I would prefer my DD not have sex before marriage but in the end she will make that choice for herself.
 
However, our Unitarian Universalist church teaches OWL ("Our Whole Lives") which is a sex-ed program that includes physical, emotional and spiritual aspects of sex. It is a program that is well regarded nationally, and Newsweek, when they did an article on teenage sex, mentioned that, statistically, fewer teens who take this program become pregnant then all others. That I look forward to my daughter taking.

My 10 year old is taking OWL now in our UU church. In our church they offer it two years, once in 5th and again in 7th grade. I think that's a very good idea, as kids understand this stuff at different levels.
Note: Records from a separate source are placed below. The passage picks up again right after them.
Organism: Xenopus laevis
Source: Gene Ontology annotations
Aspect: biological process
Evidence codes: ISS sequence or structural similarity

Genes annotated directly (1):
- rc3h1.L (ring finger and CCCH-type domains 1 L homeolog): acts upstream of or within, ISS

Further genes annotated to more specific terms (18):
- tent4b.L (terminal nucleotidyltransferase 4B L homeolog)
- zfp36l1.S (ZFP36 ring finger protein-like 1 S homeolog)
- cnot7.S (CCR4-NOT transcription complex subunit 7 S homeolog)
- pabpc1.S (poly(A) binding protein, cytoplasmic 1 S homeolog)
- ago2.L (argonaute 2, RISC catalytic component L homeolog)
- zfp36l1.L (ZFP36 ring finger protein-like 1 L homeolog)
- zfp36.L (ZFP36 ring finger protein L homeolog)
- pabpc1l.L (poly(A) binding protein, cytoplasmic 1-like L homeolog)
- XB5726464.S (provisional ortholog of ZFP36 ring finger protein like 1 S homeolog)
- cirbp.L (cold inducible RNA binding protein L homeolog)
- pabpc4.L (poly(A) binding protein cytoplasmic 4 L homeolog)
- zfp36l2.L (ZFP36 ring finger protein-like 2 L homeolog)
- pabpc1l.S (poly(A) binding protein, cytoplasmic 1-like S homeolog)
- zfp36l2.S (ZFP36 ring finger protein-like 2 S homeolog)
- zfp36l2l.S (ZFP36 ring finger protein like 2 like gene 1 S homeolog)
- cirbp.S (cold inducible RNA binding protein S homeolog)
- zfp36l2.2.L (zinc finger protein 36, C3H type-like 2, gene 2 L homeolog)
- pabpc1.L (poly(A) binding protein, cytoplasmic 1 L homeolog)

GO term: regulation of nuclear-transcribed mRNA catabolic process, deadenylation-dependent decay
Any process that modulates the frequency, rate or extent of nuclear-transcribed mRNA catabolic process, deadenylation-dependent decay.
Identifier: GO:1900151
Synonyms: regulation of deadenylation-dependent mRNA decay; regulation of mRNA breakdown, deadenylation-dependent decay; regulation of mRNA catabolic process, deadenylation-dependent; regulation of mRNA catabolic process, deadenylylation-dependent; regulation of mRNA catabolism, deadenylation-dependent; regulation of mRNA catabolism, deadenylylation-dependent
Parent terms: is a regulation of mRNA stability
Regulates: regulates nuclear-transcribed mRNA catabolic process, deadenylation-dependent decay
Child terms with annotated genes: negative regulation of nuclear-transcribed mRNA catabolic process, deadenylation-dependent decay (8); positive regulation of nuclear-transcribed mRNA catabolic process, deadenylation-dependent decay (12)
Organism: Homo sapiens
Source: DisGeNET, curated associations
Class: Disease or Syndrome

Associated genes (6):
- TREX1 (three prime repair exonuclease 1): score 0.90; CTD, GENOMICS_ENGLAND, UNIPROT; 14 papers
- ADAR (adenosine deaminase RNA specific): score 0.30; CTD; 1 papers
- USP18 (ubiquitin specific peptidase 18): score 0.30; CTD; 0 papers
- SAMHD1 (SAM and HD domain containing deoxynucleoside triphosphate triphosphohydrolase 1): score 0.30; CTD; 1 papers
- IFIH1 (interferon induced with helicase C domain 1): score 0.30; CTD; 1 papers
- RNASEH2B (ribonuclease H2 subunit B): score 0.30; CTD; 0 papers

Disease: AICARDI-GOUTIERES SYNDROME 1
UMLS: C0796126
Gene list: obsessive-compulsive disorder
Species: Homo sapiens
Database: Harmonizome dataset GAD Gene-Disease Associations
Description: An anxiety disorder characterized by recurrent, persistent obsessions or compulsions. Obsessions are the intrusive ideas, thoughts, or images that are experienced as senseless or repugnant. Compulsions are repetitive and seemingly purposeful behavior which the individual generally recognizes as senseless and from which the individual does not derive pleasure although it may provide a release from tension. (Experimental Factor Ontology, EFO_0004242)
Set type: disease
Association: gene-disease associations curated from genetic association studies
Measurement: genetic association by data aggregation from genome-wide association and other genetic association studies

Genes (6):
BDNF, COMT, HTR1B, MAOA, NTRK2, SLC6A4
Set: PMC2810662-gb-2009-10-11-r121-S6.XLSX-Sheet2-E2F1 E2F1
Species: Homo sapiens
Database: Enrichr library Rummagene transcription factors
Study: PMC2810662
Set type: gene sets mined from supplementary tables of open-access papers
Resource: https://rummagene.com/

Genes (10):
CBFB E2F2 FOS NFKB1 PPARG RREB1 RUNX1 SNAI3 SPI1 STAT3
Organism: Saccharomyces cerevisiae S288C
Source: Saccharomyces Genome Database phenotype annotations

Genes whose perturbation gives this phenotype (1):
- HIS5 (histidinol-phosphate transaminase): unspecified, classical genetics, due to a defect in IAP transaminase, a step in histidine biosynthesis PMID:14190241

Phenotype: chemical compound accumulation: increased (3-(imidazol-4-yl)-2-oxopropyl dihydrogen phosphate)
Parent terms: is a chemical compound accumulation: increased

OWL is awesome, just awesome. Dd comes home and asks lots of questions, so we've been talking about sex a lot. It's been a wonderful experience, and I'm pretty sure that she'll feel comfortable talking to me about sex in the future.
 
I just read a report yesterday that 'evangelical Christian' teens delay having sex by 18 months, but then go on to be TWICE as likely to become pregnant because they do not use birth control. Using birth control is something that requires planning and a teen who has been taught that sex=bad refuses to admit that they plan to have sex (which is bad) and take comfort in the 'it just happened...' excuse. So they don't use birth control and get pregnant/STDs.

These are the same statistics that were shared at a Christian conference on HIV that I attended a month or two ago. It's why,even as a Christian I do NOT support abstinence only education.